GO ASK ALUMNI
Last winter, we asked alumni of the College what treasured book from their undergraduate days they still keep on their bookshelves. Chicago alumni, we learned, form strong attachments to their books and speak about them vividly. Here are just a few answers from among the many we received.
"Members of the College classes from '66, '67,
and '68 love Lucky Jim by Kingsley Amis so much
that we had a Lucky Jim party this summer. Sayre
Van Young, AB'66, wrote a Lucky Jim trivia quiz,
which Paul Silver, AB'67, won handily. I hosted
the party at my house in Berkeley, and Eric Van
Young, AB'67, even came up from San Diego for
the event. The book must have been assigned in
Humanities I—no one could remember exactly
how we discovered it—but we all recite long passages
from the book to each other and those of us
who remained in academics find it particularly
endearing every time we reread it. We showed a
videotape of the movie and had an authentic British
breakfast, complete with spotted dick."
Lois Schwartz, AB'67, AM'72, AM'90
"For many years I kept—and often referred to—the two-volume set of The People Shall Judge. In the early 1950s, the Hutchins College syllabi for all courses were comprised of original source material. The People Shall Judge was the text for Social Sciences I and included the basic documents influencing the creation and maintenance of the United States. I particularly recall rereading parts of 'The Federalist Papers' when I felt that elected officials and legislators were running roughshod over our Constitution. Having moved to smaller quarters a few years ago, the two volumes are in the basement, safely packed away until needed to reinforce my belief in the ultimate wisdom of our Founders.
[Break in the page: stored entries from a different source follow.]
A biochemical reaction

## Equation
Naringenin + Oxygen + [Reduced NADPH---hemoprotein reductase] <=> 2-Hydroxy-2,3-dihydrogenistein + H2O + [Oxidized NADPH---hemoprotein reductase]

## Compounds
  H2O (C00001, H2O)
  Oxygen (C00007, O2)
  Naringenin (C00509, C15H12O5)
  [Reduced NADPH---hemoprotein reductase] (C03024)
  [Oxidized NADPH---hemoprotein reductase] (C03161)
  2-Hydroxy-2,3-dihydrogenistein (C12631, C15H12O6)

## Substrate-product pairs
  Naringenin / 2-Hydroxy-2,3-dihydrogenistein (RC01837)

## Pathways
  Isoflavonoid biosynthesis (map00943)
  Metabolic pathways (map01100)
  Biosynthesis of secondary metabolites (map01110)

## Modules
  Isoflavone biosynthesis, liquiritigenin/naringenin => daidzein/genistein (M00941)

The reaction described above: naringenin,[reduced NADPH---hemoprotein reductase]:oxygen oxidoreductase (hydroxylating, aryl migration)
KEGG reaction R07778

## Enzymes
  2-hydroxyisoflavanone synthase (EC 1.14.14.87)

## Orthologs
  2-hydroxyisoflavanone synthase (CYP93C, K13257)

## Cross-references
  RHEA: 35490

"Parenthetically, I disposed of my basic and cost
accounting books immediately upon completing
those courses at the Graduate School of Business.
Lord, were they repellent examples of text material."
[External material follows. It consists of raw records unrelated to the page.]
Gm55141 (MGI:MGI:6846755)
GO-CAM causal activity model. Organism: Mus musculus.

Annotated activities:
- MGI:6846755 acts causally upstream of or within response to bacterium [expression pattern: PMID 23012479]
17. myristoyl-D-asparaginyl-butan-2-aminyl-malonyl-1-aminocyclopropane-1-carboxyl-acetyl-glycyl-[ClbJ non-ribosomal peptide synthase] + L-cysteinyl-[ClbJ non-ribosomal peptide synthase] => myristoyl-D-asparaginyl-butan-2-aminyl-malonyl-1-aminocyclopropane-1-carboxyl-acetyl-aminomethyl-4,5-dihydro-1,3-thiazole-4-carboxyl-[ClbJ non-ribosomal peptide synthase] + a holo [ClbJ non-ribosomal peptide synthase] + H2O + H+ (RXN-21120)
   enzyme: colibactin non-ribosomal peptide synthetase ClbJ [Escherichia coli IHE3034], encoded by clbJ (Q0P7K0)
   follows step 20
18. glycine + ATP => (glycyl)adenylate + diphosphate (RXN-9376)
   enzyme: holo-[DhbF non-ribosomal peptide synthase] [Bacillus subtilis], encoded by dhbF
   enzyme: holo-[DhbF non-ribosomal peptide synthase] [Escherichia coli IHE3034], encoded by clbJ (Q0P7K0)
   follows step 7
19. (glycyl)adenylate + a holo [ClbJ non-ribosomal peptide synthase] => glycyl-[ClbJ non-ribosomal peptide synthase] + AMP + H+ (RXN-21117)
   enzyme: colibactin non-ribosomal peptide synthetase ClbJ [Escherichia coli IHE3034], encoded by clbJ (Q0P7K0)
   follows step 17, 6, 15
20. myristoyl-D-asparaginyl-butan-2-aminyl-malonyl-1-aminocyclopropane-1-carboxyl-acetyl-[ClbI polyketide synthase] + glycyl-[ClbJ non-ribosomal peptide synthase] => myristoyl-D-asparaginyl-butan-2-aminyl-malonyl-1-aminocyclopropane-1-carboxyl-acetyl-glycyl-[ClbJ non-ribosomal peptide synthase] + a holo [ClbI polyketide synthase] (RXN-21119)
   enzyme: colibactin non-ribosomal peptide synthetase ClbJ [Escherichia coli IHE3034], encoded by clbJ (Q0P7K0)
   follows step 22
21. myristoyl-D-asparaginyl-butan-2-aminyl-malonyl-SAM-[ClbH non-ribosomal peptide synthase] => myristoyl-D-asparaginyl-butan-2-aminyl-malonyl-1-aminocyclopropane-1-carboxyl-[ClbH non-ribosomal peptide synthase] + S-methyl-5'-thioadenosine + H+ (RXN-21115)
   enzyme: colibactin cyclopropyl synthase [Escherichia coli IHE3034], encoded by clbI (Q0P7J9)
   follows step 27
22. myristoyl-D-asparaginyl-butan-2-aminyl-malonyl-1-aminocyclopropane-1-carboxyl-[ClbH non-ribosomal peptide synthase] + malonyl-CoA + a holo [ClbI polyketide synthase] + H+ => myristoyl-D-asparaginyl-butan-2-aminyl-malonyl-1-aminocyclopropane-1-carboxyl-acetyl-[ClbI polyketide synthase] + a holo [ClbH non-ribosomal peptide synthase] + CO2 + coenzyme A (RXN-21116)
   enzyme: colibactin polyketide synthase ClbI [Escherichia coli IHE3034], encoded by clbI (Q0P7J9)
   follows step 20
23. S-adenosyl-L-methionine + ATP + H+ => (S-adenosyl-L-methionyl)adenylate + diphosphate (EC 2.7.7.-; RXN-21110)
   enzyme: colibactin non-ribosomal peptide synthetase ClbH [Escherichia coli IHE3034], encoded by clbH (Q0P7J8)
24. (S-adenosyl-L-methionyl)adenylate + a holo [ClbH non-ribosomal peptide synthase] => S-adenosyl-L-methionyl-[ClbH non-ribosomal peptide synthase] + AMP + H+ (RXN-21111)
   enzyme: colibactin non-ribosomal peptide synthetase ClbH [Escherichia coli IHE3034], encoded by clbH (Q0P7J8)
   follows step 22
25. malonyl-CoA + myristoyl-D-asparaginyl-L-alanyl-[ClbB polyketide synthase] + 2 NADPH + 3 H+ => myristoyl-D-asparaginyl-butan-2-aminyl-acetyl-[ClbB polyketide synthase] + coenzyme A + CO2 + H2O + 2 NADP+ (RXN-21108)
   enzyme: colibactin hybrid non-ribosomal peptide synthetase/type I polyketide synthase ClbB [Escherichia coli IHE3034], encoded by clbB (Q0P7J2)
   follows step 33
26. a holo [ClbC polyketide synthase] + myristoyl-D-asparaginyl-butan-2-aminyl-acetyl-[ClbB polyketide synthase] + malonyl-CoA + H+ => myristoyl-D-asparaginyl-butan-2-aminyl-malonyl-[ClbC polyketide synthase] + a holo [ClbB polyketide synthase] + CO2 + coenzyme A (RXN-21114)
   enzyme: colibactin polyketide synthase ClbC [Escherichia coli IHE3034], encoded by clbC (Q0P7J3)
27. myristoyl-D-asparaginyl-butan-2-aminyl-malonyl-[ClbC polyketide synthase] + S-adenosyl-L-methionyl-[ClbH non-ribosomal peptide synthase] => myristoyl-D-asparaginyl-butan-2-aminyl-malonyl-SAM-[ClbH non-ribosomal peptide synthase] + a holo [ClbB polyketide synthase] + H+ (RXN-21112)
   enzyme: colibactin non-ribosomal peptide synthetase ClbH [Escherichia coli IHE3034], encoded by clbH (Q0P7J8)
   follows step 24
28. L-alanine + ATP + H+ => (L-alanyl)adenylate + diphosphate (RXN-17190)
   enzyme: L-alanine adenylyltransferase [Kitasatospora phosalacinea], encoded by phsB (A0A0M3WP24)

Stephen Appel, AB'54, MBA'59
"The text that I refer to and think of most often
is, without doubt, The Protestant Ethic and the
Spirit of Capitalism by Weber, which I read in my
first quarter of Social Sciences in my first year. I
enjoyed the text at the time, but I don't think I
could have guessed that I would end up going
back to it and finding it so compelling later on. As
an economist, I reflect perhaps more than the
average person on why some countries have developed
more market-oriented economies than
others, and what underlies not just differences in
economic growth across countries, but differences
in susceptibility to growth. Of course, a true
believer economist would not look to Weber for
explanations. But having lived in Paris for the last
five years and having spent a lot of time in different
countries, I have found Weber's old text to
have a lot of relevance in explaining the cultural
and economic differences I see from country to
country. Living outside of the U.S., I have become
more conscious of American 'exceptionalism,' and
I find Weber's explanation to be pretty compelling
at the end of the day."
Faye Steiner, AB'95
"As one of two students in the New Collegiate Division's Tutorial Studies, I spent a year studying Kant's Critique of Pure Reason in tandem with Piaget and Inhelder's The Child's Conception of Space. I feel that I have moved well beyond these theories in my current research and teaching. But hardly a term goes by that I don't make reference to one or the other or both together, such as at the faculty seminar I was in just a week ago. They have accompanied me through all my many moves, readily accessible, if infrequently touched. They symbolize much that was good, and much that was trying, about my experience in the College.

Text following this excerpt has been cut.